Elevated CD133, but not VEGF or EGFR, as a predictive marker of distant recurrence after preoperative chemoradiotherapy in rectal cancer
- Authors:
- Published online on: October 1, 2009 https://doi.org/10.3892/or_00000491
- Pages: 709-717
Metrics: Total
Views: 0 (Spandidos Publications: | PMC Statistics: )
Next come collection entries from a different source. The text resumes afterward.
- 14-methyl-3-hydroxy-hexa-decanoyl-ACP → H2O + 14-methyl-trans-hexa-dec-2-enoyl-ACP in the cytosol. 14-methyl-3-hydroxy-hexa-decanoyl-ACP hydro-lyase (EC 4.2.1.0), no gene assigned.
- NADH + H+ + 14-methyl-trans-hexa-dec-2-enoyl-ACP → NAD + 14-methyl-hexa-decanoyl-ACP in the cytosol. 14-methyl-trans-hexa-dec-2-enoyl-ACP:NAD+ oxidoreductase (A-specific) (EC 1.3.1.0), no gene assigned.
- CoA + 2 H+ + 14-methyl-hexa-decanoyl-ACP → fa12coa + ACP in the cytosol. 14-methyl-hexa-decanoyl-ACP:[acyl-carrier-protein] transferase (EC 2.3.1.0), no gene assigned.
- NADPH + H+ + 4-methyl-3-oxo-hexanoyl-ACP → NADP + 4-methyl-3-hydroxy-hexanoyl-ACP in the cytosol. 4-methyl-3-oxo-hexanoyl-ACP:NADP+ oxidoreductase (EC 1.1.1.0), no gene assigned.
- 4-methyl-3-hydroxy-hexanoyl-ACP → H2O + 4-methyl-trans-hex-2-enoyl-ACP in the cytosol. 4-methyl-3-hydroxy-hexanoyl-ACP hydro-lyase (EC 4.2.1.0), no gene assigned.
- NADH + H+ + 4-methyl-trans-hex-2-enoyl-ACP → NAD + 4-methyl-hexanoyl-ACP in the cytosol. 4-methyl-trans-hex-2-enoyl-ACP:NAD+ oxidoreductase (A-specific) (EC 1.3.1.0), no gene assigned.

Total PDF Downloads: 0 (Spandidos Publications: | PMC Statistics: )
Abstract
CD133 has been postulated to be a colon cancer stem cell (CSCs) marker. Recent investigations suggest that CSCs might contribute to cancer recurrence and resistance to conventional therapies. This study aimed to evaluate the role of CD133 in residual cancer cells after chemoradiotherapy (CRT) for rectal cancer. Forty patients with rectal cancer underwent CRT followed by surgery. Total RNAs of rectal cancer cells before (n=30) and after (n=40) CRT were isolated. Intratumoral CD133, vascular endothelial growth factor (VEGF), and epidermal growth factor receptor (EGFR) levels were measured using real-time reverse transcription polymerase chain reaction. Immunohistochemical staining of CD133 after CRT was also investigated. CD133 in residual cancer cells was higher than in stromal cells in post-CRT specimens (p<0.0001). The levels of CD133 were found to have increased in post-CRT specimens (p=0.0184), while VEGF and EGFR levels decreased during CRT (p<0.0001 and p=0.0002, respectively). Patients who developed distant recurrence had a higher post-CRT CD133 compared with those patients without recurrence (p=0.0136). Elevated post-CRT CD133 was associated with poor disease-free survival (p=0.0168). Immunohistochemical staining of the cytoplasmic and apical/endoluminal membranous CD133 was observed in residual cancer cells after CRT. CD133 expression in residual cancer cells after CRT may indicate a treatment resistant phenotype in putative CSCs. Elevated CD133, but not VEGF or EGFR, on FFPE specimens may be a predictive marker of distant recurrence and poor survival after preoperative CRT in rectal cancer.